This is big news for me. I normally trim, very carefully, but I don't shave down totally. I'd done it once or twice before and - yeeeIKES - is it ever itchy! I also have Mother Earth tendencies and rather like my dark, thick bush. But I'm an adventerous chick, so I decided I'd have a little fun and get a buzz cut. I suppose I'd spent too much time watching "I Feel Myself" and felt the need to spent more time exploring my cunt. So, during a lunch break (the concept of which is fairly ludicrous since I work from home), I scurried to a shop to get a multiple-setting buzz cutter. Nothing's too good for my pubes!
I did, of course, consider going the whole-hog and getting waxed. And I'm not talking some sissy bikini wax - brutha please! That's for wimps! I considered getting a Brazilian wax. 'Considered' is the operative word in that sentence as idea never evolved into action. And that's because I am a wimp. There's also something faintly disturbing to me about fucking a woman with no pubic hair - it seems like some sort of little girl fantasy is being worked out. Hmm. I'm still torn on it all and maybe - just maybe - if I ever get that stoned or drunk or decide to smoke enough opium, sure - I'll tear it all off.For the present, however, I'm buzzed. I raced home after my razor acquisition and tore into the packaging. These things are so cool because you can change the settings and thereby gage how low you're gonna go. I went to the shortest possible - I was going to go sans guard at all, but that'd leave my pussy with 5 o'clock shadow. I'm not into leaving razor burn on The Bloke's face when he next chows down. It was indeed a challenge getting all them strays trimmed up and I'm thankful that I'm quite the yogini because several contortions involving the buzzer and a tiny mirror were necessary to make sure I didn't miss anything.
But me likes.
I sent The Bloke a text that I'd just given myself a buzzcut. I was teasing him because he'd just asked me last weekend if I'd ever had my hair in a bob (it's quite long now). I've had my hair all lengths but its so unruly that the longer it is, the better it lays. Still, I knew he wouldn't be quite sure what I'd buzzed.

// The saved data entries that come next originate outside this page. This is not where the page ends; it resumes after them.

microRNA set: protein tetramerization (GO:0051262)
Species: Mus musculus
Database: miEAA, GO Annotations indirect mature

microRNAs (63):
mmu-let-7b-5p, mmu-miR-106a-5p, mmu-miR-1187, mmu-miR-1198-5p, mmu-miR-122-5p, mmu-miR-129-1-3p, mmu-miR-129-2-3p, mmu-miR-129-5p, mmu-miR-135a-5p, mmu-miR-149-5p, mmu-miR-150-5p, mmu-miR-15a-5p, mmu-miR-16-5p, mmu-miR-17-5p, mmu-miR-1896, mmu-miR-1897-5p, mmu-miR-1971, mmu-miR-1981-5p, mmu-miR-199a-3p, mmu-miR-1b-5p, mmu-miR-200b-3p, mmu-miR-20a-5p, mmu-miR-21a-3p, mmu-miR-223-3p, mmu-miR-24-3p,
mmu-miR-26a-5p, mmu-miR-297a-5p, mmu-miR-3064-5p, mmu-miR-3083-5p, mmu-miR-3085-3p, mmu-miR-3094-5p, mmu-miR-30e-5p, mmu-miR-3105-5p, mmu-miR-3110-5p, mmu-miR-324-3p, mmu-miR-329-3p, mmu-miR-340-5p, mmu-miR-3473b, mmu-miR-34b-5p, mmu-miR-362-3p, mmu-miR-425-5p, mmu-miR-466a-5p, mmu-miR-466d-5p, mmu-miR-466e-5p, mmu-miR-466f-3p, mmu-miR-466i-3p, mmu-miR-466i-5p, mmu-miR-466k, mmu-miR-466l-5p, mmu-miR-466p-5p,
mmu-miR-467f, mmu-miR-5101, mmu-miR-511-3p, mmu-miR-5125, mmu-miR-5127, mmu-miR-541-5p, mmu-miR-590-3p, mmu-miR-686, mmu-miR-7a-1-3p, mmu-miR-7a-2-3p, mmu-miR-7b-5p, mmu-miR-876-5p, mmu-miR-9-5p
Organism: Bos taurus
Source: Gene Ontology annotations
Aspect: cellular component
Evidence codes: IBA biological aspect of ancestor; IEA electronic annotation; ISS sequence or structural similarity

Genes annotated directly (4):
- TP53RK (TP53 regulating kinase): part of, IEA
- LAGE3 (L antigen family member 3): part of, IBA
- GON7: part of, IEA; ISS; IBA
- OSGEP (O-sialoglycoprotein endopeptidase): part of, IEA; ISS; IBA

GO term: EKC/KEOPS complex
A protein complex involved in t6A tRNA modification. For example, in Saccharomyces cerevisiae the complex contains Bud32p, Kae1p, Gon7p, Cgi121p, and Pcc1p.
Identifier: GO:0000408
Synonyms: endopeptidase-like kinase chromatin-associated protein complex; KEOPS/EKC complex; kinase, putative endopeptidase and other proteins of small size protein complex
Parent terms: is a transferase complex
High dna methylation, continued:
DNAJC4, MOB2, RTKN2, LOC339975, SLC6A15, PABPN1, SPAG5-AS1, CADM1, RSKR, NEDD4, BCL9L, DNAJC3, PPA1, LRATD2, MIR200A, PYCR1, TMED8, ZNF570, FAM163A, DIP2C, BRDT, CRTC2, FCHSD1, RPL37, CCN1,
SLBP, YIF1B, LINC00473, MR1, PRKAR2A, DDRGK1, C1QA, UGCG, SOWAHC, SLC2A5, TP53, TLX1, ST8SIA3, GUSBP11, HMBOX1, LMTK3, UNC93B1, CHST14, FER, AZIN1, ST7, GALR1, MMP28, USP14, ARHGAP19-SLIT1,
JMJD1C, LINC00229, DAAM2, UQCC4, KBTBD2, ZBED5-AS1, SOWAHA, SAMD14, COX4I1, SHISA3, DACT3-AS1, NEUROG1, CLTB, FGF19, SATB2, PIP4P1, DIPK2B, FOS, LINC00208, YAF2, EMX2OS, KHDRBS2, MYEF2, PEX16, SNRNP35,
TIGD5, PRXL2C, FERD3L, ARPP21, SDE2, SCAF11, ARFGEF1, RBMS3, CASKIN2, FIZ1, SOAT2, UBE2V2, RFX4, GPC6, BIN3, PPP1R9B, NLRP1, PPFIBP2, TEX14, CDADC1, SRR, LHX2, ANKRD33, UQCRHL, SDCBP2,
MCHR1, ARPIN-AP3S2, MTRES1, MED12L, ANXA8, SPATA4, BHLHE23, MEIOC, CABIN1, TNK2, KCNK1, SPARC, SPRYD3, TBC1D29P, CKM, GSS, ARID5A, RARA, PAK6, GID4, CNTN3, ART5, VPS54, KDM3A, MGAT4C,
EIF3M, TLR2, HLA-DPB1, KCNJ5-AS1, LOC100507501, CRYL1, POU4F3, MIR4479, CLCNKB, JSRP1, PDE8A, MGAT4B, ALG2, GID8, SRSF3, POU4F2, TMEM179, ASCL2, NMT1, PICALM, NRXN3, PDE12, SLC24A2, LRRC8D, FRMD5,
MIR9-2HG, ZMIZ1, HOTTIP, LOC388849, CD58, NPNT, LARGE2, ANKRD18DP, GATA6, MIR548I4, LIM2, EPN3, SLC25A15, RASSF10, TBX6, CCDC102A, SLC29A4, CFAP95, DPEP1, SCYL2, DEPDC4, PKMYT1, RNF217, ELAVL3, IER3IP1,
COL17A1, EGFLAM, SFRP2, PPP1R12A, SHANK1, ZNF200, GPR158-AS1, UBTF, CDK9, GADD45GIP1, VMP1, COX19, GNB4, ATP1B2, CARHSP1, ALG1, MEST, CALCR, RHBDD1, HRC, DLEU1, ALOX12, ARG2, HAPLN4, MSANTD2,
RHEX, UBE2Q2P1, CHDH, SLC35A5, HOXC9, LINC00933, PNPLA6, CFC1B, HARS1, GTF2I, SPON1, NCK2, SVEP1, SLC16A1, DMRT2, PLCL2, CCM2, H3C7, PYDC1, SIGMAR1, TWSG1, TSEN54, LOC339529, LOC100506122, TRNT1,
SLC49A3, ITGB7, GPR6, GGCT, INSM1, HOXA10-HOXA9, LOC148413, SNX25, TBC1D10B, SLC25A28, GPRC5A, LCOR, OSGIN2, MEX3A, HPGD, SLC5A7, TRIM33, PRKAG2-AS1, ATP2B1-AS1, ARAP1, LINC00324, ZNF205-AS1, FARP2, RUNX1T1, IFT81,
TAFA2, BCL10, KLRG2, LOC646626, TRADD, FKBP4, LINC00482, TIGAR, MT2A, TMEM47, NGLY1, BMS1P4, PRR7-AS1, AGAP5, CARMIL2, TMEM116, GGPS1, AAGAB, MSI1, MIIP, ITPRIPL1, ERCC1, KCNK2, UBA52, DLG4,
SELENOV, MAPKBP1, TRIM61, MAGEE1, G3BP1, TRPM3, MIR1224, SPMIP2, AURKA, SLC38A8, HES2, EGR4, NUFIP1, LYPD1, SYTL1, RPL18, RGL4, C8orf82, STXBP1, USP27X, SHC1, KIAA1549, ITGA4, RELA, MKLN1,
VPS41, ZNF534, RCOR2, FSCN1, WWC2, CARTPT, FRRS1, CD63, NPAS4, ERLIN1, ZNF716, CITED2, CTNNAL1, SLC27A3

Low dna methylation (1673):
LOC441204, RLF, REREP3, SEZ6L, B3GAT3, LPCAT4, CLEC18A, ACSS1, TMC5, ADCY6, ELAC2, PLA2G2E, NUP188, CSNK1G1, SERPINB6, EZR, LINC00639, TSPAN11, DHRS13, TPD52L1, SSX2IP, ARCN1, SUZ12P1, FAT2, BCL2L14,
HSD11B2, PDPR, GLUL, TSPYL6, MIR4304, RPSAP52, FMO9P, PLEKHF1, KLK7, FBXL21P, KIAA1217, KIAA1210, KLK15, FBXW10B, ALKBH1, TEKT5, EFHD2, TCEANC2, HCK, C2CD4A, PREP, USF3, PEBP1, LPAL2, TREH,
CD52, ATAD5, RPS6KB2, ST6GAL1, POLR3A, LOC285692, BASP1-AS1, HOOK1, EFCAB6-AS1, DNAJC16, SCML4, NUP210, DGCR8, LOC644936, GATAD2A, HEATR5A, SAP30BP, AMIGO1, MYO3B, IGFBP5, GNA14, GTF2F1, OSER1-DT, LDLR, CTNNBIP1,
CCDC159, TMCC3, LOC100130964, ZNF365, MSL2, APOD, SLC25A53, NSD1, TMEM273, TBPL2, KRT16, NGFR, LOC100129550, PTPN3, MAGEB17, ARL16, F2R, NTSR2, MAEA, CDH2, RAB8B, USP33, USP34, XYLT1, PIK3R5,
Zbtb5, Zbtb6, Zbtb7a, Zbtb9, Zc3h10, Zc3h12a, Zc3h13, Zc3h14, Zc3h15, Zc3h18, Zc3h3, Zc3h4, Zc3h6, Zcchc4, Zcchc7, Zcchc8, Zcwpw1, Zdbf2, Zdhhc1, Zdhhc13, Zdhhc16, Zdhhc17, Zdhhc18, Zdhhc2, Zdhhc5,
Zer1, Zfc3h1, Zfp101, Zfp105, Zfp106, Zfp109, Zfp11, Zfp113, Zfp114, Zfp119b, Zfp12, Zfp13, Zfp143, Zfp146, Zfp148, Zfp157, Zfp2, Zfp235, Zfp248, Zfp266, Zfp276, Zfp28, Zfp280d, Zfp281, Zfp282,
Zfp286, Zfp292, Zfp319, Zfp346, Zfp354a, Zfp354b, Zfp36, Zfp37, Zfp41, Zfp414, Zfp423, Zfp438, Zfp451, Zfp512b, Zfp518a, Zfp523, Zfp568, Zfp606, Zfp609, Zfp617, Zfp628, Zfp638, Zfp639, Zfp64, Zfp646,
Zfp661, Zfp664, Zfp668, Zfp68, Zfp709, Zfp710, Zfp715, Zfp719, Zfp729a, Zfp740, Zfp747, Zfp748, Zfp763, Zfp791, Zfp846, Zfp866, Zfp868, Zfp87, Zfp882, Zfp90, Zfp935, Zfp936, Zfp947, Zfp958, Zfp959,
Zfp961, Zfp985, Zfp988, Zfp994, Zfp998, Zfpl1, Zfyve9, Zgpat, Zic5, Zim1, Zkscan1, Zkscan16, Zkscan2, Zkscan3, Zkscan8, Zmat3, Zmat5, Zmym1, Zmym4, Zmynd12, Zmynd8, Znrf1, Znrf3, Zpbp, Zpbp2,
Zranb1, Zranb3, Zscan2, Zscan22, Zscan25, Zswim7, Zswim9, Zup1, Zw10, Zzef1, Zzz3

Transcription factor: Elob (elongin B)
# PMC7012784 F5

Organism: Homo sapiens
Source: Enrichr library PFOCR Pathways 2023
Set type: genes read from a pathway figure of a published paper
Resource: https://pfocr.wikipathways.org/

Genes (10):
TRAF6, MMP1A, PDP1, ATF3, TNF, TRAF4, TAB2, MMP1, MSN, RAC1

Study: PMC7012784
Organism: Aspergillus nidulans FGSC A4
Source: Gene Ontology annotations
Aspect: cellular component
Evidence codes: IBA biological aspect of ancestor

Genes annotated directly (1):
- ANIA_05735 (uncharacterized protein): is active in, IBA

Further genes annotated to more specific terms (1):
ANIA_06868

GO term: microtubule organizing center attachment site
A region of the nuclear envelope to which a microtubule organizing center (MTOC) attaches; protein complexes embedded in the nuclear envelope mediate direct or indirect linkages between the microtubule cytoskeleton and the nuclear envelope.
Identifier: GO:0034992
Synonyms: MAS; microtubule organising centre attachment site; MTOC attachment site
Parent terms: is a cellular anatomical structure; part of nuclear envelope
Child terms with annotated genes: meiotic nuclear membrane microtubule tethering complex (1)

And, needless to say, he realized it as soon as he saw me last night. And he rather enjoyed the lack of barrier en route to my clit. He was delighting in it this morning as he slammed into me again for breakfast. Maybe I'll go Brazilian for his birthday. And since his birthday is at the end of the year, that gives me enough time to develop a heroin problem to help kill the pain.